Programming Challenge #8 [Beginner]

programmingchallenge

#1

Hi everyone, this is my first post and it just happened to come across this problem while I was registering for your forum. So nice to meet you :slight_smile:

The problem itself is pretty straightforward. For simplicity I would describe it using C, but I think it is so simple so anybody can implement its solution in every (general purpose) language.

##Problem statement

If I had to give a name to the problem, I would name it convert an integer to its symmetrical binary representation.

Going a bit further, suppose we have an int variable with value of 255, in binary this is 0000 0000 0000 0000 0000 0000 1111 1111 in a machine where int size is four bytes. Now suppose LSB (less significant bit) is placed at index 0, second LSB is placed at index 1 etc. So MSB (most significant bit) is placed at index 31 in that case. What we want, is exchange positions of i and 31-i bits in that case, where i can take values from [0,31]

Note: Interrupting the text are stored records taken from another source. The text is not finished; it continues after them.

Organism: Caenorhabditis elegans
Source: WormBase anatomy annotations

Genes expressed here (4):
- elt-6 (Transcription factor elt-6): WBPaper00004833
- ten-1 (EGF-like domain-containing protein;Teneurin-1;Tox-GHH domain-containing protein): WBPaper00025239
- hcp-3 (Histone H3-like centromeric protein hcp-3): uncertain, WBPaper00005281
- egl-18 (Putative transcription factor egl-18): WBPaper00004833

Structure: ABplpppapap
embryonic cell
Identifier: WBbt:0006197
Parent terms: is a embryonic cell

It is straightforward output should be 1111 1111 0000 0000 0000 0000 0000 0000.

##Implementation

We need to create a function that takes an at least an int as an argument (but this is not a restriction) and returns its binary symmetrical, as described above. Using only binary operators. Ok, if this makes it difficult for you can have a try without this restriction.

##Example

###Sample input-output
(on a 4-byte int machine)

intput: 255
output: 4278190080
input: 98304
output: 98304

##Going a bit further
Try making it work for 33 bits (32-bits + a bit further = 33-bits :stuck_out_tongue: ). I’m joking.

Try accepting as input not only int types all the numerical types like longs, doubles etc. So the challenge would be to find a more generic solution, that doesn’t depend on the size of the data. In this case I think data size should be provides as input to the function.

#####EDIT: Made some changes to the numbers and the inputs/outputs because I used 16-bits instead of 32.


(M3r8) #2

isnt it a 4byte int machine?


(0x65) #3

I wrote my solution in C++ so I can use the magic of templates. The function can mirror the bits of any integer datatype you pass it.

template <class T>
T mirrorNumber(T n) {
	unsigned int bits = sizeof(n) << 3;
	T mirrorN = 0;

	for (unsigned int i = 0; i < bits; i++)
		if (n & (1 << i))
			mirrorN |= 1 << (bits - 1 - i);

	return mirrorN;
}

(oaktree) #4

I wrote up about the same thing as you… I will say though, that the if is unnecessary:

res |= ( (1 << i) & val ) << (bits - i - 1);

(oaktree) #5

Output seems wrong. 1111 1111 0000 0000 for int would be negative at the very least…


(0x65) #6

Oh, yea. I can’t believe I didn’t think of that…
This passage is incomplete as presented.